• AmMed Direct to layoff 223 employees

    From: The Tennessean

    Diabetic supply house plans to sell to Florida-based competitor, close shop

    By Getahn Ward

    Competition in the diabetic supply business led AmMed Direct LLC to give layoff notices to its 223 employees on Tuesday as it prepares to sell assets to a Florida-based competitor and then stop operating.

    The deal with Arriva Medical of Coral Springs, Fla., is part of a consolidation trend in the mail-order diabetic supply business as regulatory changes create uncertainty.

    Medicare, for instance, is rolling out a new competitive bidding system to determine which companies would continue to provide supplies to its beneficiaries and at what price — perhaps lower rates.

    “Several companies are trying to get bigger because they know there’s going to be fewer companies, and they want to be one of the survivors,” said industry consultant Tom Milam, who expects the number of vendors nationally to fall from as many as 500 to as few as 20 companies.
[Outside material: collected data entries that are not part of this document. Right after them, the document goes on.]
Further reactions:
Adenine <=> AMP. AMP + Diphosphate <=> Adenine + 5-Phospho-alpha-D-ribose 1-diphosphate (R00190, EC 2.4.2.7). Catalysed by adenine phosphoribosyltransferase: MB46_04200.
Adenine => Hypoxanthine. Adenine + H2O <=> Hypoxanthine + Ammonia (R01244, EC 3.5.4.2). Catalysed by adenine deaminase: MB46_15760.
Hypoxanthine => IMP. IMP + Diphosphate <=> Hypoxanthine + 5-Phospho-alpha-D-ribose 1-diphosphate (R01132, EC 2.4.2.8). Catalysed by hypoxanthine phosphoribosyltransferase: MB46_15495.
GMP => IMP. IMP + Ammonia + NADP+ <=> GMP + NADPH + H+ (R01134, EC 1.7.1.7). Catalysed by GMP reductase: MB46_11195.
dGTP => Deoxyguanosine. dGTP + H2O <=> Deoxyguanosine + Triphosphate (R01856, EC 3.1.5.1). Catalysed by dGTPase: MB46_03295.
dGMP => Deoxyguanosine. dGMP + H2O <=> Deoxyguanosine + Orthophosphate (R01968, EC 3.1.3.5). Catalysed by 5'-nucleotidase: MB46_18940; 5'-nucleotidase: MB46_14950.
Deoxyguanosine <=> Guanine. Deoxyguanosine + Orthophosphate <=> Guanine + 2-Deoxy-D-ribose 1-phosphate (R01969, EC 2.4.2.1). Catalysed by purine-nucleoside phosphorylase: MB46_02760.
Guanine => GMP. GMP + Diphosphate <=> Guanine + 5-Phospho-alpha-D-ribose 1-diphosphate (R01229, EC 2.4.2.8). Catalysed by hypoxanthine phosphoribosyltransferase: MB46_15495.
dGMP <=> dGDP. ATP + dGMP <=> ADP + dGDP (R02090, EC 2.7.4.8). Catalysed by guanylate kinase: MB46_08460.
Uracil => UMP. UMP + Diphosphate <=> Uracil + 5-Phospho-alpha-D-ribose 1-diphosphate (R00966, EC 2.4.2.9). Catalysed by uracil phosphoribosyltransferase: MB46_18715; pyrimidine operon attenuation protein / uracil phosphoribosyltransferase: MB46_08500.
UMP => Uridine. UMP + H2O <=> Uridine + Orthophosphate (R00963, EC 3.1.3.5). Catalysed by 5'-nucleotidase: MB46_18940; 5'-nucleotidase: MB46_14950.
Uridine => UMP. ATP + Uridine <=> ADP + UMP (R00964, EC 2.7.1.48). Catalysed by uridine kinase: MB46_17870.
Uridine => UMP. GTP + Uridine <=> GDP + UMP (R00968, EC 2.7.1.48). Catalysed by uridine kinase: MB46_17870.
Uridine => Uracil. Uridine + H2O <=> Uracil + D-Ribose (R01080, EC 3.2.2.3). Catalysed by inosine/uridine nucleosidase: rihB (MB46_15430).
CMP => Cytidine. CMP + H2O <=> Cytidine + Orthophosphate (R00511, EC 3.1.3.5). Catalysed by 5'-nucleotidase: MB46_18940; 5'-nucleotidase: MB46_14950.
Cytidine => CMP. ATP + Cytidine <=> ADP + CMP (R00513, EC 2.7.1.48). Catalysed by uridine kinase: MB46_17870.
CMP <=> CDP. ATP + CMP <=> ADP + CDP (R00512, EC 2.7.4.25). Catalysed by CMP/dCMP kinase: MB46_04465.
Cytidine => CMP. GTP + Cytidine <=> GDP + CMP (R00517, EC 2.7.1.48). Catalysed by uridine kinase: MB46_17870.
Cytidine => Uridine. Cytidine + H2O <=> Uridine + Ammonia (R01878, EC 3.5.4.5). Catalysed by cytidine deaminase: MB46_01965, MB46_12225.
dUMP => dUDP. ATP + dUMP <=> ADP + dUDP (R02098, EC 2.7.4.9). Catalysed by dTMP kinase: MB46_19015.
dUMP => Deoxyuridine. dUMP + H2O <=> Deoxyuridine + Orthophosphate (R02102, EC 3.1.3.5). Catalysed by 5'-nucleotidase: MB46_18940; 5'-nucleotidase: MB46_14950.
Deoxyuridine => dUMP. ATP + Deoxyuridine <=> ADP + dUMP (R02099, EC 2.7.1.21). Catalysed by thymidine kinase: MB46_14960.
dCMP => Deoxycytidine. dCMP + H2O <=> Deoxycytidine + Orthophosphate (R01664, EC 3.1.3.5). Catalysed by 5'-nucleotidase: MB46_18940; 5'-nucleotidase: MB46_14950.
dCMP <=> dCDP. ATP + dCMP <=> ADP + dCDP (R01665, EC 2.7.4.25). Catalysed by CMP/dCMP kinase: MB46_04465.
Deoxycytidine => Deoxyuridine. Deoxycytidine + H2O <=> Deoxyuridine + Ammonia (R02485, EC 3.5.4.5). Catalysed by cytidine deaminase: MB46_01965, MB46_12225.
dCTP => dUTP. dCTP + H2O <=> dUTP + Ammonia (R02325, EC 3.5.4.13). Catalysed by dCTP deaminase: MB46_16925.
dTMP => Thymidine. dTMP + H2O <=> Thymidine + Orthophosphate (R01569, EC 3.1.3.5). Catalysed by 5'-nucleotidase: MB46_18940; 5'-nucleotidase: MB46_14950.
Thymidine => dTMP. ATP + Thymidine <=> ADP + dTMP (R01567, EC 2.7.1.21). Catalysed by thymidine kinase: MB46_14960.
Thymidine <=> Thymine. Thymidine + Orthophosphate <=> Thymine + 2-Deoxy-D-ribose 1-phosphate (R01570, EC 2.4.2.4). Catalysed by thymidine phosphorylase: MB46_01970.
dTTP => dTMP. dTTP + H2O <=> dTMP + Diphosphate (R11323, EC 3.6.1.-). Catalysed by nucleoside triphosphate pyrophosphatase: MB46_02805.
Inosine => Hypoxanthine. Inosine + H2O <=> Hypoxanthine + D-Ribose (R01770, EC 3.2.2.2). Catalysed by inosine/uridine nucleosidase: rihB.
Adenosine <=> Adenine. Adenosine + Orthophosphate <=> Adenine + alpha-D-Ribose 1-phosphate (R01561, EC 2.4.2.1). Catalysed by purine-nucleoside phosphorylase: MB46_02760; purine-nucleoside/S-methyl-5'-thioadenosine phosphorylase / adenosine deaminase: MB46_08220.
Xanthine => Xanthosine 5'-phosphate. Xanthosine 5'-phosphate + Diphosphate <=> Xanthine + 5-Phospho-alpha-D-ribose 1-diphosphate (R02142, EC 2.4.2.8). Catalysed by hypoxanthine phosphoribosyltransferase: MB46_15495.
Xanthosine 5'-phosphate => Xanthosine. Xanthosine 5'-phosphate + H2O <=> Xanthosine + Orthophosphate (R02719, EC 3.1.3.5). Catalysed by 5'-nucleotidase: MB46_18940; 5'-nucleotidase: MB46_14950.
Xanthosine <=> Xanthine. Xanthosine + Orthophosphate <=> Xanthine + alpha-D-Ribose 1-phosphate (R02297, EC 2.4.2.1). Catalysed by purine-nucleoside phosphorylase: MB46_02760.
UTP => UMP. UTP + H2O <=> UMP + Diphosphate (R00662, EC 3.6.1.-). Catalysed by nucleoside triphosphate pyrophosphatase: MB46_02805.
CTP => CMP. CTP + H2O <=> CMP + Diphosphate (R00515, EC 3.6.1.-). Catalysed by nucleoside triphosphate pyrophosphatase: MB46_02805.
XTP => Xanthosine 5'-phosphate. XTP + H2O <=> Xanthosine 5'-phosphate + Diphosphate (R02720, EC 3.6.1.66). Catalysed by XTP/dITP diphosphohydrolase: MB46_10715.
dIDP <=> dITP. ATP + dIDP <=> ADP + dITP (R03530, EC 2.7.4.6). Catalysed by nucleoside-diphosphate kinase: MB46_08985.
dITP => 2'-Deoxyinosine 5'-phosphate. dITP + H2O <=> 2'-Deoxyinosine 5'-phosphate + Diphosphate (R03531, EC 3.6.1.66). Catalysed by XTP/dITP diphosphohydrolase: MB46_10715.
2'-Deoxyinosine 5'-phosphate => Deoxyinosine. 2'-Deoxyinosine 5'-phosphate + H2O <=> Deoxyinosine + Orthophosphate (R12958, EC 3.1.3.5). Catalysed by 5'-nucleotidase: MB46_18940; 5'-nucleotidase: MB46_14950.
Deoxyinosine <=> Hypoxanthine. Deoxyinosine + Orthophosphate <=> Hypoxanthine + 2-Deoxy-D-ribose 1-phosphate (R02748, EC 2.4.2.1). Catalysed by purine-nucleoside phosphorylase: MB46_02760.
IDP <=> ITP. ATP + IDP <=> ADP + ITP (R00722, EC 2.7.4.6). Catalysed by nucleoside-diphosphate kinase: MB46_08985.
dAMP <=> dADP. ATP + dAMP <=> ADP + dADP (R01547, EC 2.7.4.3). Catalysed by adenylate kinase: MB46_13335.
dAMP => Deoxyadenosine. dAMP + H2O <=> Deoxyadenosine + Orthophosphate (R02088, EC 3.1.3.5). Catalysed by 5'-nucleotidase: MB46_18940; 5'-nucleotidase: MB46_14950.
Deoxyadenosine => Deoxyinosine. Deoxyadenosine + H2O <=> Deoxyinosine + Ammonia (R02556, EC 3.5.4.4). Catalysed by adenosine deaminase: MB46_01980.
Deoxyadenosine <=> Adenine. Deoxyadenosine + Orthophosphate <=> Adenine + 2-Deoxy-D-ribose 1-phosphate (R02557, EC 2.4.2.1). Catalysed by purine-nucleoside phosphorylase: MB46_02760.

Name of this pathway: Nucleotide metabolism - Arthrobacter alpinus A3
KEGG pathway arw01232
Class: Pathway map

Modules complete in this genome:
Adenine ribonucleotide biosynthesis, IMP => ADP,ATP (M00049)
Guanine ribonucleotide biosynthesis, IMP => GDP,GTP (M00050)
Pyrimidine ribonucleotide biosynthesis, UMP => UDP/UTP,CDP/CTP (M00052)
Deoxyribonucleotide biosynthesis, ADP/GDP/CDP/UDP => dATP/dGTP/dCTP/dUTP (M00053)
Pyrimidine deoxyribonucleotide biosynthesis, UDP => dTTP (M00938)
Guanine ribonucleotide degradation, GMP => Urate (M00959)
Adenine ribonucleotide degradation, AMP => Urate (M00958)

    The acquisition would be the second in a month for Arriva, a national provider of diabetic testing supplies, including meters and test strips.

    Arriva had roughly $42 million in annual revenues at year-end. Earlier, it acquired mail-order supplier Direct Diabetic Source of Sunrise, Fla., for roughly $5 million.

    Last fall, Arriva itself was acquired by publicly traded health care management company Alere Inc., of Waltham, Mass., for roughly $83 million in cash and stock.

    In a notice to the Tennessee labor department this week, AmMed said Arriva intends to employ about 90 agents at a call center it plans to open in Nashville by subleasing a portion of AmMed’s office building here.

    AmMed employees will get a chance to apply for those jobs soon, and AmMed itself will continue to use some employees to handle customers over the next 30 to 90 days.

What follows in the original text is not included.